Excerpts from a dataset

==========

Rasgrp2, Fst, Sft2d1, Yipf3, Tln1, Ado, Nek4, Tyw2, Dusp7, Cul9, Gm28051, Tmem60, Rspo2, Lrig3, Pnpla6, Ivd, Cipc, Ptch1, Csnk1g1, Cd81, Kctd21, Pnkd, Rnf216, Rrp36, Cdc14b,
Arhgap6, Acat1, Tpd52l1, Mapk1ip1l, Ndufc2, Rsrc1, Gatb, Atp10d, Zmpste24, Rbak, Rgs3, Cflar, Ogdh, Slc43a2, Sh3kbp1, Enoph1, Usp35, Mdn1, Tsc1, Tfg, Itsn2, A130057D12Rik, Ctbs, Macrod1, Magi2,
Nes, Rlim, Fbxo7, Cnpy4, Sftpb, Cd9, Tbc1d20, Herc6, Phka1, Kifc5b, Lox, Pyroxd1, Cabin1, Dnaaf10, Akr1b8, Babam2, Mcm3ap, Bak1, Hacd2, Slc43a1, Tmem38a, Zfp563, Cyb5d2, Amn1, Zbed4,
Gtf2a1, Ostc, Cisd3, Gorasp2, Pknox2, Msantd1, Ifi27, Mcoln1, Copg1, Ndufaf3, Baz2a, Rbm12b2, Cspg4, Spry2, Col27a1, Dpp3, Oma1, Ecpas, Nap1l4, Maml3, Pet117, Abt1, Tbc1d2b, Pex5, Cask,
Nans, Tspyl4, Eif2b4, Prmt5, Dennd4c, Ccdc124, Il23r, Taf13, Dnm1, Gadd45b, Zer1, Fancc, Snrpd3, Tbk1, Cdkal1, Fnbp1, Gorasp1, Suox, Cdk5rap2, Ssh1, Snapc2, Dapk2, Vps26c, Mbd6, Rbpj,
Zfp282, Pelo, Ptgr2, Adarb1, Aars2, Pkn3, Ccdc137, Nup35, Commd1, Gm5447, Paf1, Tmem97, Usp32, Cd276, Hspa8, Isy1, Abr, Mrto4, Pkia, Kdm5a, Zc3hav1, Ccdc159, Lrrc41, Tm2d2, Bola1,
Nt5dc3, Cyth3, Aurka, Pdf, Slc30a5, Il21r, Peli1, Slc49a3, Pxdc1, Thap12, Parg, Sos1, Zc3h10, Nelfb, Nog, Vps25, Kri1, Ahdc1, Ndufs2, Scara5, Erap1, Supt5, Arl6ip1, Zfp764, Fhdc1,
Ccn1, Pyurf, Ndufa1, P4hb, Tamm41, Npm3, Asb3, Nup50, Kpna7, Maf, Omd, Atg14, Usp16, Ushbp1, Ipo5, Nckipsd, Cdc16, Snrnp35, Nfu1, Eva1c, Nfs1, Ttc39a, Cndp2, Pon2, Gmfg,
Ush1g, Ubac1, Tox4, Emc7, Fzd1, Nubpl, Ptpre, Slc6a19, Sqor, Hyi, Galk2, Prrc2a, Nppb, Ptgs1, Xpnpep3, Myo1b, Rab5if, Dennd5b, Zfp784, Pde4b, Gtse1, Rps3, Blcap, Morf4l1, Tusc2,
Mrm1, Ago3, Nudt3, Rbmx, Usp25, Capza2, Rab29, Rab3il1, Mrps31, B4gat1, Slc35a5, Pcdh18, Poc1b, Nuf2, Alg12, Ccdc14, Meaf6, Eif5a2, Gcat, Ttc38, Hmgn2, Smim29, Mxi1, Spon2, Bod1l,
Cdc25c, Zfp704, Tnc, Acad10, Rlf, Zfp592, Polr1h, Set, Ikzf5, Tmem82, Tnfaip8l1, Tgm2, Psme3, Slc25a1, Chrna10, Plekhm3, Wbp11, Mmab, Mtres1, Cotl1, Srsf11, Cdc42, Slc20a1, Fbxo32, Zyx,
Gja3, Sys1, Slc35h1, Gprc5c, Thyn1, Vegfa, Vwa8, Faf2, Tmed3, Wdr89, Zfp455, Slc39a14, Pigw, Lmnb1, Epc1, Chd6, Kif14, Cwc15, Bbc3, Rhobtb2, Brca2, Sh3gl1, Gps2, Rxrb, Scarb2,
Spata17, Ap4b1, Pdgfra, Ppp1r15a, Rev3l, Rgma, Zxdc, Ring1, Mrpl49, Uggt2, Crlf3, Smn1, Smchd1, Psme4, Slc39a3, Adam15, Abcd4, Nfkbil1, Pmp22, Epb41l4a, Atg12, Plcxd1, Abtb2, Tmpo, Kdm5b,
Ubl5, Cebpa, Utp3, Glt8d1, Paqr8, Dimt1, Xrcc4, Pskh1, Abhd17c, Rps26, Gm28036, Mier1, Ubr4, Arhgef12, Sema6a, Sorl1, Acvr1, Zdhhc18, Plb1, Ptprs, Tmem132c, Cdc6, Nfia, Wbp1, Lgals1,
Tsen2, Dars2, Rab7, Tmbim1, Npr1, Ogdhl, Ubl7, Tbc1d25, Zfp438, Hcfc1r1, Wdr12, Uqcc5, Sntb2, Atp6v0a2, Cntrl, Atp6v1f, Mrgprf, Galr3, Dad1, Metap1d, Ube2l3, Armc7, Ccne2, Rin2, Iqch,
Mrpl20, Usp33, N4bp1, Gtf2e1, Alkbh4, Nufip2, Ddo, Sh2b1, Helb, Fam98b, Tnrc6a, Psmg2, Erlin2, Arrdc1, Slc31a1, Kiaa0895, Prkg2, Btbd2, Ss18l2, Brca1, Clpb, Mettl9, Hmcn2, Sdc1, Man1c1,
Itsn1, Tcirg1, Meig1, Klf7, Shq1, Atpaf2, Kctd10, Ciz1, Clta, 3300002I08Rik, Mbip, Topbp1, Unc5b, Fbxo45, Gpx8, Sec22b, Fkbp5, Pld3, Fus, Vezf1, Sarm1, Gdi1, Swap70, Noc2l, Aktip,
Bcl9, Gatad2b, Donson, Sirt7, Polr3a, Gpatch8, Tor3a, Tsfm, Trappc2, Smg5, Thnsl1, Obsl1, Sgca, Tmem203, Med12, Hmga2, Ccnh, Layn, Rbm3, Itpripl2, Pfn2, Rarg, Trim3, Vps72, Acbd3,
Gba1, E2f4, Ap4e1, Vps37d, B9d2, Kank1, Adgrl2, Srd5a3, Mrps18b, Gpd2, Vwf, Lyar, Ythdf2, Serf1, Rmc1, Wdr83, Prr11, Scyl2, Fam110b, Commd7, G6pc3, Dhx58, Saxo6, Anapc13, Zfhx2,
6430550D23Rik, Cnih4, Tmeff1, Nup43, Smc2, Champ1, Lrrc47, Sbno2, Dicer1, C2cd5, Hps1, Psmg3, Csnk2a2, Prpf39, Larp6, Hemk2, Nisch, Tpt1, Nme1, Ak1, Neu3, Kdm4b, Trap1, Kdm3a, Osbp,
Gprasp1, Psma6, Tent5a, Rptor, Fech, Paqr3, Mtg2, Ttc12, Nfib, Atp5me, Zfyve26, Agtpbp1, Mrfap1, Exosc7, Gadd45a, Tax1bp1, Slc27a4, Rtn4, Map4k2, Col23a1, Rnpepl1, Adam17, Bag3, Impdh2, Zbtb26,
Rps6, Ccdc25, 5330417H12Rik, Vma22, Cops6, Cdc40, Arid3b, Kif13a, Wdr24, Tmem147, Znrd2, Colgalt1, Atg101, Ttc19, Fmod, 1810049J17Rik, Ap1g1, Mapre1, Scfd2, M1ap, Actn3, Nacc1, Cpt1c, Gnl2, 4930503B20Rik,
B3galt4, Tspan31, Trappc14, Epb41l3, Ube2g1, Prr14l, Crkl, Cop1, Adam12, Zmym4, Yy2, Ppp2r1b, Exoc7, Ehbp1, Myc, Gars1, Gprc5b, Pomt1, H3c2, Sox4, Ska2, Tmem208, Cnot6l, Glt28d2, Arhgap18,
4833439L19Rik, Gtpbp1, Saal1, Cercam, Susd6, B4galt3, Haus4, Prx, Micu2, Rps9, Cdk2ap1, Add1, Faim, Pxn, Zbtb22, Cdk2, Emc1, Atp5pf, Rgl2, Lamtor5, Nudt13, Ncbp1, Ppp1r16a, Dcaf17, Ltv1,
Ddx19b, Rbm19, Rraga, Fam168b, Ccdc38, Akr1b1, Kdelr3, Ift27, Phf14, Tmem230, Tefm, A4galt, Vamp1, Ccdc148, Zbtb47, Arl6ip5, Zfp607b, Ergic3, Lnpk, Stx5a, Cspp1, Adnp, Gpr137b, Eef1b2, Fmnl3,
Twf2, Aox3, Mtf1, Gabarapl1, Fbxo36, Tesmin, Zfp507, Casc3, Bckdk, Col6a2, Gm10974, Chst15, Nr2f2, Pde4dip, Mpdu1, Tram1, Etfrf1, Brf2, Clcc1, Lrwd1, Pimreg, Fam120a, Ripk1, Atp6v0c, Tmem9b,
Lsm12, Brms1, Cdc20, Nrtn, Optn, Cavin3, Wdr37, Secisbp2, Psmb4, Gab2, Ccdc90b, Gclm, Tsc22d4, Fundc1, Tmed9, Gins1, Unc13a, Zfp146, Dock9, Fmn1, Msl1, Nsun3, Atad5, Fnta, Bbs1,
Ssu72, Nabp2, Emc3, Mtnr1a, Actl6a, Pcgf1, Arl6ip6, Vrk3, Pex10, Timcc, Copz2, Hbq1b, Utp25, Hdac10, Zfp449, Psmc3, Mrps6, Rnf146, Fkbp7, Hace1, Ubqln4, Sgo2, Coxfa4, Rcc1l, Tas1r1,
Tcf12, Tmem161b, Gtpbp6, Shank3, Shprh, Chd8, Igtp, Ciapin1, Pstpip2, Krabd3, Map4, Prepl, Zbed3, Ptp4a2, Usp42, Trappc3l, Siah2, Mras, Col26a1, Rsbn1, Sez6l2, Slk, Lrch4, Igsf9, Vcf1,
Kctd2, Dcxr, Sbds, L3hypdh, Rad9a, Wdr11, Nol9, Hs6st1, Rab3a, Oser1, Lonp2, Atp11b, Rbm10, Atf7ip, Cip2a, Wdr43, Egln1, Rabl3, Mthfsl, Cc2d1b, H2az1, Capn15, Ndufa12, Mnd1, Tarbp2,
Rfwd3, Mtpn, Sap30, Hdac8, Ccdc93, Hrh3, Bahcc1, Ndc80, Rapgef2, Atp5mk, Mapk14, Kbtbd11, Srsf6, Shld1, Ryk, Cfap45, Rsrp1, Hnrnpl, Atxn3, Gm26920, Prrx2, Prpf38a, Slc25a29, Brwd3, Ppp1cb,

==========

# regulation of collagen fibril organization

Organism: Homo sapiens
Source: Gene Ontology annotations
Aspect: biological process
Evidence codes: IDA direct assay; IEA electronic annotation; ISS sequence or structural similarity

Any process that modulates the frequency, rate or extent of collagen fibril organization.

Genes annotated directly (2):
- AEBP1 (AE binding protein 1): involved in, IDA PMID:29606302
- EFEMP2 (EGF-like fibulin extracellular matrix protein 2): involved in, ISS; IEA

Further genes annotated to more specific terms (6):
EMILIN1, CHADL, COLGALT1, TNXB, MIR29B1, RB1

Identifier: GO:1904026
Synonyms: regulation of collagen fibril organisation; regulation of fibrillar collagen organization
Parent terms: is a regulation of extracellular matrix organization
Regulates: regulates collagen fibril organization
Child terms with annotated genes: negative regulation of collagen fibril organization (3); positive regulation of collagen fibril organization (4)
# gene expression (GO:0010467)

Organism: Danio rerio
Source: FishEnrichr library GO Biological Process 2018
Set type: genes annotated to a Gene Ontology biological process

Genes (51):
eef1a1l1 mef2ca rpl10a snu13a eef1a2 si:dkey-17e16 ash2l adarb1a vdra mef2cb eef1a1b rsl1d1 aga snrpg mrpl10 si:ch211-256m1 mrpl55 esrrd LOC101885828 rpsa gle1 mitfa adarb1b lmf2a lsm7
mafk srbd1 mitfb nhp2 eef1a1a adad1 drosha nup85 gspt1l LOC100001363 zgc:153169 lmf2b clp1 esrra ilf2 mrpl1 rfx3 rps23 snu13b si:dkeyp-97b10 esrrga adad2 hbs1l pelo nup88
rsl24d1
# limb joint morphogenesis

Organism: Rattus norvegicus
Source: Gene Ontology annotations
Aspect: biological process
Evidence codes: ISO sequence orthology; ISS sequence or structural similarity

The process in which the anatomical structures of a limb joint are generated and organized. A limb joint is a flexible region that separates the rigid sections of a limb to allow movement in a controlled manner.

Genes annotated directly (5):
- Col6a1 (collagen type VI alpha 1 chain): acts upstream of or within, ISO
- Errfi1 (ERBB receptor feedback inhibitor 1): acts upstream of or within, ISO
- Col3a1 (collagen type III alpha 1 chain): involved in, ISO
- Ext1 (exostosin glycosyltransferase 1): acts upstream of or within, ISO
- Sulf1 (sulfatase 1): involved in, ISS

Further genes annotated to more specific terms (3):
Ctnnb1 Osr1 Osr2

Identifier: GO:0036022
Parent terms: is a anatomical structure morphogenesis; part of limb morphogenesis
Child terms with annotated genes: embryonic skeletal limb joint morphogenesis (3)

==========

THE PROBLEM
Of the entries above, transcribe exactly those lines that fall between the line containing "Source: FishEnrichr library" and the line containing "eef1a1l1 mef2ca rpl10a", together with those two lines.

TASK SOLUTION
Source: FishEnrichr library GO Biological Process 2018
Set type: genes annotated to a Gene Ontology biological process

Genes (51):
eef1a1l1 mef2ca rpl10a snu13a eef1a2 si:dkey-17e16 ash2l adarb1a vdra mef2cb eef1a1b rsl1d1 aga snrpg mrpl10 si:ch211-256m1 mrpl55 esrrd LOC101885828 rpsa gle1 mitfa adarb1b lmf2a lsm7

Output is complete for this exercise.